> _WHAT YOU HAVE TO DO_: When the line containing "- Lipid component" is found in the data below, copy it and each line after it through the line containing "- Digalactosyl-diacylglycerol(18:1(9Z)/16:0) (MNXM1092840;", exactly and with no others.

━━ THE RECORDS ━━

MNXR154881: BioLip

Reaction: Lipid component of biomass (MNXM1092617) = BIOMASS + 0.06332548303 Digalactosyl-diacylglycerol(16:1(9Z)/16:0) (MNXM1092839) + 0.04396080608 Digalactosyl-diacylglycerol(18:1(9Z)/16:0) (MNXM1092840) + 0.2673176249 1,2-Diacyl-3-O-galactosyl-sn-glycerol(16:1(9Z)/16:0) (MNXM1093366) + 0.0482903278 Sulfoquinovosyl diacylglycerol(16:1(9Z)/16:0) (MNXM1094136) + 0.2726231733 Phosphatidylglycerol (1-(9Z)-octadecenoyl,2-hexadecanoyl, 18:1(9Z)/16:0) (MNXM146218) + 0.07211355618 Sulfoquinovosyldiacylglycerol (n-C16 0) (MNXM146235) + 0.02102545542 Digalactosyldiacylglycerol (1-(9Z)-octadecenoyl,2-(9Z)-hexadecenoyl, 18:1(9Z)/16:1(9Z)) (MNXM146384) + 0.1992320953 1,2-Diacyl-3-beta-D-galactosyl-sn-glycerol (n-C16 1) (MNXM146469) + 0.1720707022 Monogalactosyldiacylglycerol (1-(9Z)-octadecenoyl,2-hexadecanoyl, 18:1(9Z)/16:0) (MNXM146593) + 0.04039013237 Digalactosyl-diacylglycerol(n-C16 1) (MNXM147087) + 0.1039851725 Monogalactosyldiacylglycerol (1-(9Z)-octadecenoyl,2-(9Z)-hexadecenoyl, 18:1(9Z)/16:1(9Z)) (MNXM147159)
Not balanced or not checked.
Compounds:
- Lipid component of biomass (MNXM1092617; biggM:bm_memlip)
- BIOMASS (BIOMASS; mnx:BIOMASS)
- Digalactosyl-diacylglycerol(16:1(9Z)/16:0) (MNXM1092839; biggM:dgdg1619Z160)
- Digalactosyl-diacylglycerol(18:1(9Z)/16:0) (MNXM1092840; biggM:dgdg1819Z160Z)
- 1,2-Diacyl-3-O-galactosyl-sn-glycerol(16:1(9Z)/16:0) (MNXM1093366; biggM:mgdg1619Z160)
- Sulfoquinovosyl diacylglycerol(16:1(9Z)/16:0) (MNXM1094136; biggM:sqdg1619Z160)
- Phosphatidylglycerol (1-(9Z)-octadecenoyl,2-hexadecanoyl, 18:1(9Z)/16:0) (MNXM146218; biggM:pg1819Z160)
- Sulfoquinovosyldiacylglycerol (n-C16 0) (MNXM146235; biggM:sqdg160)
- Digalactosyldiacylglycerol (1-(9Z)-octadecenoyl,2-(9Z)-hexadecenoyl, 18:1(9Z)/16:1(9Z)) (MNXM146384; biggM:dgdg1819Z1619Z)
- 1,2-Diacyl-3-beta-D-galactosyl-sn-glycerol (n-C16 1) (MNXM146469; biggM:mgdg161)
- Monogalactosyldiacylglycerol (1-(9Z)-octadecenoyl,2-hexadecanoyl, 18:1(9Z)/16:0) (MNXM146593; biggM:mgdg1819Z160)
- Digalactosyl-diacylglycerol(n-C16 1) (MNXM147087; biggM:dgdg161)
- Monogalactosyldiacylglycerol (1-(9Z)-octadecenoyl,2-(9Z)-hexadecenoyl, 18:1(9Z)/16:1(9Z)) (MNXM147159; biggM:mgdg1819Z1619Z)

The same reaction in each source database:
- BiGG BIOMASS_MEM_LIPIDS (BioLip): Lipid component of biomass = BIOMASS + 0.1992320953 1,2-Diacyl-3-beta-D-galactosyl-sn-glycerol (n-C16 1) + 0.04039013237 Digalactosyl-diacylglycerol(n-C16 1) + 0.07211355618 Sulfoquinovosyldiacylglycerol (n-C16 0) + 0.2726231733 Phosphatidylglycerol (1-(9Z)-octadecenoyl,2-hexadecanoyl, 18:1(9Z)/16:0) + 0.0482903278 Sulfoquinovosyl diacylglycerol(16:1(9Z)/16:0) + 0.2673176249 1,2-Diacyl-3-O-galactosyl-sn-glycerol(16:1(9Z)/16:0) + 0.06332548303 Digalactosyl-diacylglycerol(16:1(9Z)/16:0) + 0.02102545542 Digalactosyldiacylglycerol (1-(9Z)-octadecenoyl,2-(9Z)-hexadecenoyl, 18:1(9Z)/16:1(9Z)) + 0.1039851725 Monogalactosyldiacylglycerol (1-(9Z)-octadecenoyl,2-(9Z)-hexadecenoyl, 18:1(9Z)/16:1(9Z)) + 0.1720707022 Monogalactosyldiacylglycerol (1-(9Z)-octadecenoyl,2-hexadecanoyl, 18:1(9Z)/16:0) + 0.04396080608 Digalactosyl-diacylglycerol(18:1(9Z)/16:0)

━━━

> _EXERCISE OUTPUT_:
- Lipid component of biomass (MNXM1092617; biggM:bm_memlip)
- BIOMASS (BIOMASS; mnx:BIOMASS)
- Digalactosyl-diacylglycerol(16:1(9Z)/16:0) (MNXM1092839; biggM:dgdg1619Z160)
- Digalactosyl-diacylglycerol(18:1(9Z)/16:0) (MNXM1092840; biggM:dgdg1819Z160Z)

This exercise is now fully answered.